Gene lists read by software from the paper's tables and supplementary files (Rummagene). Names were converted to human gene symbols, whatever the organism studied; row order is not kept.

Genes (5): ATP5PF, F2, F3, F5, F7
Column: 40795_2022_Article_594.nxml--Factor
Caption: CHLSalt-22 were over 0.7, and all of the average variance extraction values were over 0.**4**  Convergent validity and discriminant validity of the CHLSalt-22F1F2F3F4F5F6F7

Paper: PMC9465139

...

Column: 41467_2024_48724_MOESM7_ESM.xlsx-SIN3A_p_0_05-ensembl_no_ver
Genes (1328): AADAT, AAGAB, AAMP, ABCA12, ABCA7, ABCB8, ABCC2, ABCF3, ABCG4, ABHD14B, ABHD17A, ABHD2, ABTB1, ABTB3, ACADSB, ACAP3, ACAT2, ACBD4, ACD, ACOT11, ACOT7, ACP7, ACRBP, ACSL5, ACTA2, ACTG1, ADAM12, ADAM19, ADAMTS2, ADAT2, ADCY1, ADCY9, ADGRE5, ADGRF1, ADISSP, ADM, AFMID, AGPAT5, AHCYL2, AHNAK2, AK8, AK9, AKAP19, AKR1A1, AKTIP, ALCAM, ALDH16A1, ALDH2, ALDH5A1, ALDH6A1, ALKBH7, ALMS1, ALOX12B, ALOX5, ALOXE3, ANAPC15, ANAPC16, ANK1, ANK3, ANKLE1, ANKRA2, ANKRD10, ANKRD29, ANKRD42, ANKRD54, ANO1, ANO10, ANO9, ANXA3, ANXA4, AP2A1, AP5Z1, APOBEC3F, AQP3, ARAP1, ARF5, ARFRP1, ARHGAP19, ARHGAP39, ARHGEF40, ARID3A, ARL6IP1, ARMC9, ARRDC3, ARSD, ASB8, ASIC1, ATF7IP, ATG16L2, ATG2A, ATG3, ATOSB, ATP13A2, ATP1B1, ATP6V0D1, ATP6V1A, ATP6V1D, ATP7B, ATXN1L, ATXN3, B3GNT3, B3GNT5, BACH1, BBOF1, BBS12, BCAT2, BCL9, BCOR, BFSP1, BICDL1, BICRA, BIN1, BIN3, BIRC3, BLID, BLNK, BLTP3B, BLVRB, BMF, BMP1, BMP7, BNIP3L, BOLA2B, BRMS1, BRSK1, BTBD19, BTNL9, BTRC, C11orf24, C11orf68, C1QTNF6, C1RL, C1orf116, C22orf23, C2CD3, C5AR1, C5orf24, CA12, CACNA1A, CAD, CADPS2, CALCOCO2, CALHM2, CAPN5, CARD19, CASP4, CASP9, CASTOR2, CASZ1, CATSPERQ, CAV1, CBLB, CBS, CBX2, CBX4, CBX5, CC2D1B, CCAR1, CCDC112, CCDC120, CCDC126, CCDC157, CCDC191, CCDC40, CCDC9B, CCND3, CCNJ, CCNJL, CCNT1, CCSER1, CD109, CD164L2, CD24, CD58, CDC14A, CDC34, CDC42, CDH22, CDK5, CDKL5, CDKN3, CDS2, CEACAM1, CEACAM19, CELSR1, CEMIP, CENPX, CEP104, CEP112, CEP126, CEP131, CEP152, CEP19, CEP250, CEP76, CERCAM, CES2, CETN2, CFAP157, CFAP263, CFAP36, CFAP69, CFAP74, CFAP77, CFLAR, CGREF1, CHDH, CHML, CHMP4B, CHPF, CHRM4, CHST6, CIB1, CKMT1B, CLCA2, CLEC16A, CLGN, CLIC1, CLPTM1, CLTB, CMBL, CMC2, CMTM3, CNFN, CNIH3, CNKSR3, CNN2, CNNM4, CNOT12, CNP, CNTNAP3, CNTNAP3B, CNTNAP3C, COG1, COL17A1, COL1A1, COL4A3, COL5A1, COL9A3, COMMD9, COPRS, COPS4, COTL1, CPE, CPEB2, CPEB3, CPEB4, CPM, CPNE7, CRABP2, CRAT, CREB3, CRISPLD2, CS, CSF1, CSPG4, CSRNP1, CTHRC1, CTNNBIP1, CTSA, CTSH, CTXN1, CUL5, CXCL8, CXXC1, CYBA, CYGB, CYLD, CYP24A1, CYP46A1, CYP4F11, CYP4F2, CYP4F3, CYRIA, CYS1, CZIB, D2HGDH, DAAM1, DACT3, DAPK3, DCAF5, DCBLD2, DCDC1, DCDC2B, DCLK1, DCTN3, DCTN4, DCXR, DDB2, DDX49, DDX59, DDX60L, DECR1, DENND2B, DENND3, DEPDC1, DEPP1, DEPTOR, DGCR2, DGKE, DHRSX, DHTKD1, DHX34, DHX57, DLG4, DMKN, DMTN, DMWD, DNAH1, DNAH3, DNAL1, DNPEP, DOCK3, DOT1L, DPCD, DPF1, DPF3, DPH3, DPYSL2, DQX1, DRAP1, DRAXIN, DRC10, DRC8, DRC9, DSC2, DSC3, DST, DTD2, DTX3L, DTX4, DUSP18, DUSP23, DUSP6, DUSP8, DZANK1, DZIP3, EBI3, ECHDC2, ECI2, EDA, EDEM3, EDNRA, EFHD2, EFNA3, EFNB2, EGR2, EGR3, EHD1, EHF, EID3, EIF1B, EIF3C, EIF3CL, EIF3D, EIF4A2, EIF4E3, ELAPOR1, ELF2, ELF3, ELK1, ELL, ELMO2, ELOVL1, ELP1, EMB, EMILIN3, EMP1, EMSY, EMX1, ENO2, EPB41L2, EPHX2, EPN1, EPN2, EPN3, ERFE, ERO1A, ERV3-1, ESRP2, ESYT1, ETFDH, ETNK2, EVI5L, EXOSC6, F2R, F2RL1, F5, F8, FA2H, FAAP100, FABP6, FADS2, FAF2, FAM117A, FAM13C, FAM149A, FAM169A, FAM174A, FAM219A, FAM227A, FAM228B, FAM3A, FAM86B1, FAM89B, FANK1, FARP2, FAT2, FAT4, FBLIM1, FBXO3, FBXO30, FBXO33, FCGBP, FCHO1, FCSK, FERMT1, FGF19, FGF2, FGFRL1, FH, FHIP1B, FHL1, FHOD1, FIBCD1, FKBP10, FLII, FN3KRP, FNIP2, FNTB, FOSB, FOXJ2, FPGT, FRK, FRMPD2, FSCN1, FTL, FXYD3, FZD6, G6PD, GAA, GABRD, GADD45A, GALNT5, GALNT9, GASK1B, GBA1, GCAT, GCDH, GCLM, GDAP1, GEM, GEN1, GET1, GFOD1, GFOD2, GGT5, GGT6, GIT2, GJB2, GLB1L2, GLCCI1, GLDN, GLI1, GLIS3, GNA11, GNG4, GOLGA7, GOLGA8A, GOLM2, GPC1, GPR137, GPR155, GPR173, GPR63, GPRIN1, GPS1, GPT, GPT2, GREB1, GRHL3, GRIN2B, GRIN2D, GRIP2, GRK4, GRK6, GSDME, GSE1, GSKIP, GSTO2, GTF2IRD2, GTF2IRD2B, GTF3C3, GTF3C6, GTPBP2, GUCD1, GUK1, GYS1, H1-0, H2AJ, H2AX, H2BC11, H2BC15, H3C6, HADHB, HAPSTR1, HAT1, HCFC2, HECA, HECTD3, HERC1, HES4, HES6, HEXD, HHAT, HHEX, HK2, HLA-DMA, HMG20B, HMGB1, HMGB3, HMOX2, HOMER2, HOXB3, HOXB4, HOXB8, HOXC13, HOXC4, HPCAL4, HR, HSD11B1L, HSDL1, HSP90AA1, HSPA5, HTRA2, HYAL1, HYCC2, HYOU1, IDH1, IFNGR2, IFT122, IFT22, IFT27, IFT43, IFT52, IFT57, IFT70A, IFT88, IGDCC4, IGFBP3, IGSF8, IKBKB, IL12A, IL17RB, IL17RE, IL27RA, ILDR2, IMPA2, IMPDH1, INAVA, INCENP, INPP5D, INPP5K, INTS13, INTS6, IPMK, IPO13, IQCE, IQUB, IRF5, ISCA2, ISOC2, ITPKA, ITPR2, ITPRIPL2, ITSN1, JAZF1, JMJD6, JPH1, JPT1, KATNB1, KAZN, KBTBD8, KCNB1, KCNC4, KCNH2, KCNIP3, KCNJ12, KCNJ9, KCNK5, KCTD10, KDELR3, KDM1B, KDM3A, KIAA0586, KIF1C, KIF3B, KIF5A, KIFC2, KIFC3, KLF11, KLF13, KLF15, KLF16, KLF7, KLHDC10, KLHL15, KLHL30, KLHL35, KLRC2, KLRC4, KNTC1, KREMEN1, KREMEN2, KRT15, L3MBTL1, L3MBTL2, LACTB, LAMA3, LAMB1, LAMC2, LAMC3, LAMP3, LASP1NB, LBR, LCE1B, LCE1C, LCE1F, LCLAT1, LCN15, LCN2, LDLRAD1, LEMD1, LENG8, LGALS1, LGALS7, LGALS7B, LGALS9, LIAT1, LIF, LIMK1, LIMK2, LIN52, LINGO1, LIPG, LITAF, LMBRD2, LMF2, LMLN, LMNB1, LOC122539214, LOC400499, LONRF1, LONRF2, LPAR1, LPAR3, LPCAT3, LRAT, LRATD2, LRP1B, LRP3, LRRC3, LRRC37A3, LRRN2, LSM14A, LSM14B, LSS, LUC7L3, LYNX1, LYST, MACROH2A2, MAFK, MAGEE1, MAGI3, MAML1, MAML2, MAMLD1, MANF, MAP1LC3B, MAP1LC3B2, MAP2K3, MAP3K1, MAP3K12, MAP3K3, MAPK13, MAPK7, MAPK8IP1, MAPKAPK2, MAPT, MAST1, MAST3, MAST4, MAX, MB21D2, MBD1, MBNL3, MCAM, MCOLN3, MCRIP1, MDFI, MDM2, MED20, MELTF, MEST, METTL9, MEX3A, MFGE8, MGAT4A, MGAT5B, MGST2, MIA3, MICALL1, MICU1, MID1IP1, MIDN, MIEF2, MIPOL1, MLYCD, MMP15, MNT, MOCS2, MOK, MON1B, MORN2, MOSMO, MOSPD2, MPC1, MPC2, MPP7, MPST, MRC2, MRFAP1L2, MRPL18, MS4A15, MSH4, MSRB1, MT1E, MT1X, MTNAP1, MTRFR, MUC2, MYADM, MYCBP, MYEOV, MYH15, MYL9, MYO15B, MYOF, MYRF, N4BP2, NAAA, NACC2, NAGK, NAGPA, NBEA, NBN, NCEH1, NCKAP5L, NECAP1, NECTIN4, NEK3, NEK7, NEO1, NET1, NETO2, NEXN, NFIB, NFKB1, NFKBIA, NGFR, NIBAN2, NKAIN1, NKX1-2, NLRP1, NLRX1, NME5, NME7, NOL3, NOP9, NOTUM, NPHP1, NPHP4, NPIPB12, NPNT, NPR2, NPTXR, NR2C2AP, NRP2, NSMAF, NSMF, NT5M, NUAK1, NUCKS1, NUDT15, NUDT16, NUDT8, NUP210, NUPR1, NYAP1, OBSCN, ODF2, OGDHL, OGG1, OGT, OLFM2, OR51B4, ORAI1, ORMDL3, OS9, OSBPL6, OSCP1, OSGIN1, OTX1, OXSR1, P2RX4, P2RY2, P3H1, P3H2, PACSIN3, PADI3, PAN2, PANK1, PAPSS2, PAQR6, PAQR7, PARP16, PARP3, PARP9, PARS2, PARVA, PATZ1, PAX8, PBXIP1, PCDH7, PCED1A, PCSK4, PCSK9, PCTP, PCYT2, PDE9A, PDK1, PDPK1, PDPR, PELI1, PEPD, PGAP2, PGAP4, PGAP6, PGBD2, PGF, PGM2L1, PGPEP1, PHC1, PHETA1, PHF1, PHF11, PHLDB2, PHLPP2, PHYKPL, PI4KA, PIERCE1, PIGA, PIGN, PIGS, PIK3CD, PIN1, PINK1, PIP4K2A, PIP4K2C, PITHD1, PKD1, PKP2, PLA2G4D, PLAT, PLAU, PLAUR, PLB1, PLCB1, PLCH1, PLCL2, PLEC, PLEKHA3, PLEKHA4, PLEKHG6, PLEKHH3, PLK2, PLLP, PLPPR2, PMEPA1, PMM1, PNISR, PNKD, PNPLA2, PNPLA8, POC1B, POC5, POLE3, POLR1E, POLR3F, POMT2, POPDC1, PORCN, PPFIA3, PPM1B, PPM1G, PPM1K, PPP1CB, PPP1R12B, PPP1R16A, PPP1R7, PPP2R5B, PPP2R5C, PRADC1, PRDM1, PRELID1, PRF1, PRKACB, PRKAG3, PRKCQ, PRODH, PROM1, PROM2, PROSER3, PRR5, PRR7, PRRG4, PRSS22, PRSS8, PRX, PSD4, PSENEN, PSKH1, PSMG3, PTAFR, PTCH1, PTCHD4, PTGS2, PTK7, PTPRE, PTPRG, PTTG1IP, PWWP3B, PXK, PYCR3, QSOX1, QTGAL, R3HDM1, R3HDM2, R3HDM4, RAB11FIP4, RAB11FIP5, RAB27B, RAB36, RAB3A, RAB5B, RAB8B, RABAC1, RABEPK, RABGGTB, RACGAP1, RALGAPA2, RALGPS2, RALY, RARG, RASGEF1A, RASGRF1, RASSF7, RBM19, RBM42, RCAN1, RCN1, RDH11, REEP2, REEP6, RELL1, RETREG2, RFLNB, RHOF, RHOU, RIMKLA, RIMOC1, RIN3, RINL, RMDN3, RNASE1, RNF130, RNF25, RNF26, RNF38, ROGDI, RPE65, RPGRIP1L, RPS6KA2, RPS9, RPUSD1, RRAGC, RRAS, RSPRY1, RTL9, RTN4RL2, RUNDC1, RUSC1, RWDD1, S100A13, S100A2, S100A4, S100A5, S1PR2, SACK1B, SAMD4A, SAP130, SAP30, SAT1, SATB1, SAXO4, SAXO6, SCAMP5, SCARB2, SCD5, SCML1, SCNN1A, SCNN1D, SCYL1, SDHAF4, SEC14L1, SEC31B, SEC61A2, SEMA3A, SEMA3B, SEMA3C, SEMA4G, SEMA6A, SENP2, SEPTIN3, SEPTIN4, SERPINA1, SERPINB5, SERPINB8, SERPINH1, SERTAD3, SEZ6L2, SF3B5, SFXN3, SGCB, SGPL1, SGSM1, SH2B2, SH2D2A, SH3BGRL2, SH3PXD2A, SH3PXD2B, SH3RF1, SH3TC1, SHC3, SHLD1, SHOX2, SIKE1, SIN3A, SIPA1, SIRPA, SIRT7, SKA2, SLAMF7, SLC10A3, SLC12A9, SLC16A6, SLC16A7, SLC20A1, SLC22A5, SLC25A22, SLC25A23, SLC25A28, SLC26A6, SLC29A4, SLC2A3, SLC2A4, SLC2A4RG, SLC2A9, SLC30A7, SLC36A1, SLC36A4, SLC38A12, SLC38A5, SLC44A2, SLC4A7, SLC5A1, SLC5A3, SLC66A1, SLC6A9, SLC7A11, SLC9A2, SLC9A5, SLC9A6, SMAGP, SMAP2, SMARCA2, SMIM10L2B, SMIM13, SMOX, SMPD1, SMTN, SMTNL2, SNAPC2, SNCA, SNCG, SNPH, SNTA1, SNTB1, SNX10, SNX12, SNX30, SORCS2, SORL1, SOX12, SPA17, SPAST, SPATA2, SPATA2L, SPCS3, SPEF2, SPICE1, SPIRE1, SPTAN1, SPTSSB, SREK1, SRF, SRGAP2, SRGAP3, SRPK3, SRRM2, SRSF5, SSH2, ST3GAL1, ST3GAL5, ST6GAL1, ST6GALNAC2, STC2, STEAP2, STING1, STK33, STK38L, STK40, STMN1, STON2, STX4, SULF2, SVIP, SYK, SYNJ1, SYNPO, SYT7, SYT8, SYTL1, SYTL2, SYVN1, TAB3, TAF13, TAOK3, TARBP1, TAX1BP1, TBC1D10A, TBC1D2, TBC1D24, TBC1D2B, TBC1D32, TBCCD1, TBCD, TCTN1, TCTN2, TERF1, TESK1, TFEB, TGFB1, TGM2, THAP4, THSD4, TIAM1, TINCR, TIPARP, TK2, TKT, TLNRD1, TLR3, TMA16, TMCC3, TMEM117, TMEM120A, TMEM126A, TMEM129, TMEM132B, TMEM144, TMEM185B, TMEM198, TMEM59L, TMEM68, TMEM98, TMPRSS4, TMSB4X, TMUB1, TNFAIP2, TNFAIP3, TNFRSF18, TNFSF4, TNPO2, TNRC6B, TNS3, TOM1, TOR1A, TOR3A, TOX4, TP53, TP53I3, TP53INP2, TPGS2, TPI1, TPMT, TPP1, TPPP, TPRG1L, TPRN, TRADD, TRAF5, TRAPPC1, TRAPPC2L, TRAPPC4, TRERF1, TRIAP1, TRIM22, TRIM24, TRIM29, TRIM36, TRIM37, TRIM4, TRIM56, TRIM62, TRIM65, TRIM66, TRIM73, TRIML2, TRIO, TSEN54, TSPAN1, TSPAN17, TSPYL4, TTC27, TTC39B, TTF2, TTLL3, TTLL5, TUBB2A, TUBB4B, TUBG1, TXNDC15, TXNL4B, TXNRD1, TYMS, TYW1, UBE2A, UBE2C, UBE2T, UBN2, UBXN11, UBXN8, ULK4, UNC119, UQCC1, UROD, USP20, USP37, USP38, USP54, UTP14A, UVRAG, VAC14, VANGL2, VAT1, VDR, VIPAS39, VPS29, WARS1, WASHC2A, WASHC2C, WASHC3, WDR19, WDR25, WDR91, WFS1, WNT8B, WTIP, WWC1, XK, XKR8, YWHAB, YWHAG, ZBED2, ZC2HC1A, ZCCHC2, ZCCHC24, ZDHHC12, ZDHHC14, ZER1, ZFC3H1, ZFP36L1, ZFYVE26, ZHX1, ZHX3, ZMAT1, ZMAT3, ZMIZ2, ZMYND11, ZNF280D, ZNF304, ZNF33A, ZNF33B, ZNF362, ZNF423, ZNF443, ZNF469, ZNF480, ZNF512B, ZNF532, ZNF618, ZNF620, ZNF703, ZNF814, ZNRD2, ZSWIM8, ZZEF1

> **EXERCISE INSTRUCTIONS**: Copy, from the material, each line that holds the string "were".

> **RESPONSE TO THE EXERCISE**:
Gene lists read by software from the paper's tables and supplementary files (Rummagene). Names were converted to human gene symbols, whatever the organism studied; row order is not kept.
Caption: CHLSalt-22 were over 0.7, and all of the average variance extraction values were over 0.**4**  Convergent validity and discriminant validity of the CHLSalt-22F1F2F3F4F5F6F7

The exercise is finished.